Junk Trees

by Kristen Staby Rembold

Painting by Susan Tekulve

Sweat equity, they call it.  That’s how
to become intimate with a person, place, or thing.

The first day we came and paced this land,
all along the borderlines, white mulberries.

They’ll come back if you miss a splinter.
Little did I know how determined they can be.

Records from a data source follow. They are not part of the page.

Fatty acid biosynthesis in Staphylococcus lugdunensis HKU09-01
Subsystem of KBase model GCF_000025085.1, a genome-scale metabolic model of Staphylococcus lugdunensis HKU09-01. It holds 29 reactions and 15 genes.
The model file names no subsystems; reactions are grouped by the subsystem or pathway that their identifiers have in BiGG, VMH, KEGG or MetaCyc.

1. biotin-carboxyl-carrier-protein:carbon-dioxide ligase (ADP-forming) (rxn06672_c0), EC 6.3.4.14
   ATP + H2CO3 + Holo-[carboxylase] <-> ADP + Phosphate + H+ + Carboxybiotin-carboxyl-carrier protein  (cytosol)
   Genes: SLGD_RS06755 and SLGD_RS06760 and SLGD_RS07065

2. Dodecanoyl-[acyl-carrier protein]:malonyl-CoA C-acyltransferase(decarboxylating, oxoacyl- and enoyl-reducing) (rxn05324_c0), EC 1.3.1.9, 2.3.1.86
   NADH + 2 H+ + (2E)-Dodecenoyl-[acp] -> NAD + Dodecanoyl-ACP  (cytosol)
   Genes: SLGD_RS09110

3. dodecanoyl-[acyl-carrier-protein]:malonyl-[acyl-carrier-protein] C-acyltransferase (decarboxylating) (rxn05345_c0), EC 2.3.1.179, 2.3.1.180, 2.3.1.41
   Dodecanoyl-ACP + Malonyl-acyl-carrierprotein- -> CO2 + 3-oxotetradecanoyl-acp + ACP  (cytosol)
   Genes: SLGD_RS09220 and SLGD_RS09225

4. (3R)-3-Hydroxytetradecanoyl-[acyl-carrier-protein]:NADP+ oxidoreductase (rxn05342_c0), EC 1.1.1.100, 2.3.1.85, 2.3.1.86
   NADP + HMA <-> NADPH + 3-oxotetradecanoyl-acp  (cytosol)
   Genes: SLGD_RS01690 and SLGD_RS01055 and SLGD_RS08190 and SLGD_RS01070

5. [Acyl-carrier-protein] acetyltransferase (rxn05458_c0)
   CoA + H+ + hexadecanoyl-acp <-> Palmitoyl-CoA + ACP  (cytosol)
   Genes: SLGD_RS08195

6. Malonyl-CoA:[acyl-carrier-protein] S-malonyltransferase (rxn05465_c0), EC 2.3.1.39, 2.3.1.85, 2.3.1.86
   H+ + Malonyl-CoA + ACP <-> CoA + Malonyl-acyl-carrierprotein-  (cytosol)
   Genes: SLGD_RS08195

7. butyryl-[acyl-carrier protein]:malonyl-[acyl-carrier-protein] C-acyltransferase (decarboxylating) (rxn05346_c0), EC 2.3.1.179, 2.3.1.180, 2.3.1.41
   Butyryl-ACP + Malonyl-acyl-carrierprotein- -> CO2 + 3-Oxohexanoyl-[acp] + ACP  (cytosol)
   Genes: SLGD_RS09220 and SLGD_RS09225

8. (3R)-3-Hydroxyhexanoyl-[acyl-carrier-protein]:NADP+ oxidoreductase (rxn05337_c0), EC 1.1.1.100, 2.3.1.85, 2.3.1.86
   NADP + D-3-Hydroxyhexanoyl-[acp] <-> NADPH + 3-Oxohexanoyl-[acp]  (cytosol)
   Genes: SLGD_RS01055 and SLGD_RS01690 and SLGD_RS01070 and SLGD_RS08190

9. acetyl-CoA:[acyl-carrier-protein] S-acetyltransferase (rxn05349_c0), EC 2.3.1.179, 2.3.1.180, 2.3.1.38
   Acetyl-CoA + ACP <-> CoA + Acetyl-ACP  (cytosol)
   Genes: SLGD_RS09220 and SLGD_RS09225

10. Acyl-[acyl-carrier-protein]:malonyl-[acyl-carrier-protein] C-acyltransferase (decarboxylating) (rxn05347_c0), EC 2.3.1.179, 2.3.1.180, 2.3.1.41
   Malonyl-acyl-carrierprotein- + Acetyl-ACP -> CO2 + Acetoacetyl-ACP + ACP  (cytosol)
   Genes: SLGD_RS09220 and SLGD_RS09225

11. (3R)-3-Hydroxybutanoyl-[acyl-carrier protein]:NADP+ oxidoreductase (rxn05339_c0), EC 1.1.1.100, 2.3.1.85, 2.3.1.86
   NADP + (R)-3-Hydroxybutanoyl-[acyl-carrier protein] <-> NADPH + Acetoacetyl-ACP  (cytosol)
   Genes: SLGD_RS01690 and SLGD_RS01055 and SLGD_RS08190 and SLGD_RS01070

12. hexanoyl-[acyl-carrier protein]:malonyl-[acyl-carrier-protein] C-acyltransferase (decarboxylating) (rxn05350_c0), EC 2.3.1.179, 2.3.1.180, 2.3.1.41
   H+ + Hexanoyl-ACP + Malonyl-acyl-carrierprotein- -> CO2 + 3-oxooctanoyl-acp + ACP  (cytosol)
   Genes: SLGD_RS09220 and SLGD_RS09225

13. (3R)-3-Hydroxyoctanoyl-[acyl-carrier-protein]:NADP+ oxidoreductase (rxn05341_c0), EC 1.1.1.100, 2.3.1.85, 2.3.1.86
   NADP + (R)-3-Hydroxyoctanoyl-[acyl-carrier protein] <-> NADPH + H+ + 3-oxooctanoyl-acp  (cytosol)
   Genes: SLGD_RS01055 and SLGD_RS01690 and SLGD_RS01070 and SLGD_RS08190

14. Decanoyl-[acyl-carrier protein]:malonyl-[acyl-carrier-protein] C-acyltransferase (decarboxylating) (rxn05348_c0), EC 2.3.1.179, 2.3.1.180, 2.3.1.41
   Decanoyl-ACP + Malonyl-acyl-carrierprotein- -> CO2 + 3-oxododecanoyl-acp + ACP  (cytosol)
   Genes: SLGD_RS09220 and SLGD_RS09225

15. (3R)-3-Hydroxydodecanoyl-[acyl-carrier-protein]:NADP+ oxidoreductase (rxn05340_c0), EC 1.1.1.100, 2.3.1.85, 2.3.1.86
   NADP + D-3-Hydroxydodecanoyl-[acp] <-> NADPH + 3-oxododecanoyl-acp  (cytosol)
   Genes: SLGD_RS01055 and SLGD_RS01690 and SLGD_RS01070 and SLGD_RS08190

16. Tetradecanoyl-[acyl-carrier protein]:malonyl-[acyl-carrier-protein] C-acyltransferase (decarboxylating) (rxn05344_c0), EC 2.3.1.179, 2.3.1.180, 2.3.1.41
   Myristoyl-ACP + Malonyl-acyl-carrierprotein- -> CO2 + 3-oxohexadecanoyl-acp + ACP  (cytosol)
   Genes: SLGD_RS09220 and SLGD_RS09225

17. (3R)-3-Hydroxypalmitoyl-[acyl-carrier-protein]:NADP+ oxidoreductase (rxn05336_c0), EC 1.1.1.100, 2.3.1.85, 2.3.1.86
   NADP + R-3-hydroxypalmitoyl-acyl-carrierprotein- <-> NADPH + 3-oxohexadecanoyl-acp  (cytosol)
   Genes: SLGD_RS01690 and SLGD_RS01055 and SLGD_RS08190 and SLGD_RS01070

18. Octanoyl-[acyl-carrier protein]:malonyl-[acyl-carrier-protein] C-acyltransferase (decarboxylating) (rxn05343_c0), EC 2.3.1.179, 2.3.1.180, 2.3.1.41
   Octanoyl-ACP + Malonyl-acyl-carrierprotein- -> CO2 + 3-oxodecanoyl-acp + ACP  (cytosol)
   Genes: SLGD_RS09220 and SLGD_RS09225

19. (3R)-3-Hydroxydecanoyl-[acyl-carrier-protein]:NADP+ oxidoreductase (rxn05338_c0), EC 1.1.1.100, 2.3.1.85, 2.3.1.86
   NADP + (R)-3-Hydroxydecanoyl-[acyl-carrier protein] <-> NADPH + H+ + 3-oxodecanoyl-acp  (cytosol)
   Genes: SLGD_RS01690 and SLGD_RS01055 and SLGD_RS08190 and SLGD_RS01070

20. Decanoyl-[acyl-carrier protein]:malonyl-CoA C-acyltransferase(decarboxylating, oxoacyl- and enoyl-reducing) (rxn05327_c0), EC 1.3.1.9, 2.3.1.86
   NADH + 2 H+ + (2E)-Decenoyl-[acp] -> NAD + Decanoyl-ACP  (cytosol)
   Genes: SLGD_RS09110

21. Butyryl-[acyl-carrier protein]:malonyl-CoA C-acyltransferase(decarboxylating, oxoacyl- and enoyl-reducing) (rxn05322_c0), EC 1.3.1.9, 2.3.1.86
   NADH + 2 H+ + But-2-enoyl-[acyl-carrier protein] -> NAD + Butyryl-ACP  (cytosol)
   Genes: SLGD_RS09110

22. rxn07579 (rxn07579_c0), EC 1.3.1.-, 1.3.1.9
   NADH + H+ + (2E)-Octadecenoyl-[acp] <-> NAD + Stearoyl-[acyl-carrier protein]  (cytosol)
   Genes: SLGD_RS09110

23. fatty-acid--CoA ligase (hexadecenoate), peroxisomal (rxn09450_c0)
   ATP + CoA + hexadecenoate -> PPi + AMP + Hexadecenoyl-CoA  (cytosol)
   Genes: SLGD_RS08155 and SLGD_RS00175

24. Octanoyl-[acyl-carrier protein]:malonyl-CoA C-acyltransferase(decarboxylating, oxoacyl- and enoyl-reducing) (rxn05325_c0), EC 1.3.1.9, 2.3.1.86
   NADH + H+ + (2E)-Octenoyl-[acp] -> NAD + Octanoyl-ACP  (cytosol)
   Genes: SLGD_RS09110

25. Palmitate:CoA ligase (AMP-forming) (rxn00947_c0), EC 6.2.1.3
   ATP + CoA + Palmitate -> PPi + AMP + H+ + Palmitoyl-CoA  (cytosol)
   Genes: SLGD_RS08155 and SLGD_RS00175

26. Acetyl-CoA:carbon-dioxide ligase (ADP-forming) (rxn00533_c0), EC 6.4.1.2
   ATP + Acetyl-CoA + H2CO3 <-> ADP + Phosphate + H+ + Malonyl-CoA  (cytosol)
   Genes: SLGD_RS06390 or SLGD_RS06385

27. Hexadecanoyl-[acyl-carrier protein]:malonyl-CoA C-acyltransferase(decarboxylating, oxoacyl- and enoyl-reducing) (rxn05328_c0), EC 1.3.1.9, 2.3.1.86
   NADH + H+ + (2E)-Hexadecenoyl-[acp] -> NAD + hexadecanoyl-acp  (cytosol)
   Genes: SLGD_RS09110

28. Tetradecanoyl-[acyl-carrier protein]:malonyl-CoA C-acyltransferase(decarboxylating, oxoacyl- and enoyl-reducing) (rxn05323_c0), EC 1.3.1.9, 2.3.1.86
   NADH + 2 H+ + (2E)-Tetradecenoyl-[acp] -> NAD + Myristoyl-ACP  (cytosol)
   Genes: SLGD_RS09110

29. Hexanoyl-[acyl-carrier protein]:malonyl-CoA C-acyltransferase(decarboxylating, oxoacyl- and enoyl-reducing) (rxn05326_c0), EC 1.3.1.9, 2.3.1.86
   NADH + H+ + (2E)-Hexenoyl-[acp] -> NAD + Hexanoyl-ACP  (cytosol)
   Genes: SLGD_RS09110

Genes: SLGD_RS09220, SLGD_RS09225, SLGD_RS06755, SLGD_RS06760, SLGD_RS07065, SLGD_RS09110, SLGD_RS08195, SLGD_RS01690, SLGD_RS01055, SLGD_RS08190, SLGD_RS01070, SLGD_RS08155, SLGD_RS00175, SLGD_RS06390, SLGD_RS06385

A mulberry growing so close to a fencepost
is a sign of neglect, neglect being all we could afford,

and we had come to know it in many forms: cracked
window glass, crumbling wood and paint,

relatives who couldn’t call or come.
We had to struggle out of chaos ourselves.

~

Here is the place I put in my shovel to dig for mulberry’s taproot,
yellow as sin, long as the sapling itself,

longer perhaps than our history together, its rootlets
running for feet underground, turning off

at odd angles like the rural highways
leading to this place we’ve come.

One has to shovel out old cinderblock
along with rich, red, fertile clay.

By now, I’ve learned to admire the mulberry’s
tenaciousness, to recognize and love its curious, distinctive leaves.

We knew this the moment we first saw it,
how we would come to work together, my husband and I.

Kristen Staby Rembold is the author of two books of poetry, Music Lesson, 2019, and What Used to be Country, forthcoming in January 2023, both from Future Cycle Press. She has also published two poetry chapbooks and a novel, Felicity. Her writing is forthcoming or has appeared in numerous periodicals, including Smartish Pace, Appalachia, The Hopper, Crab Orchard Review, The Ekphrastic Review, Cider Press Review, Radar Poetry, Blueline, and Literary Mama.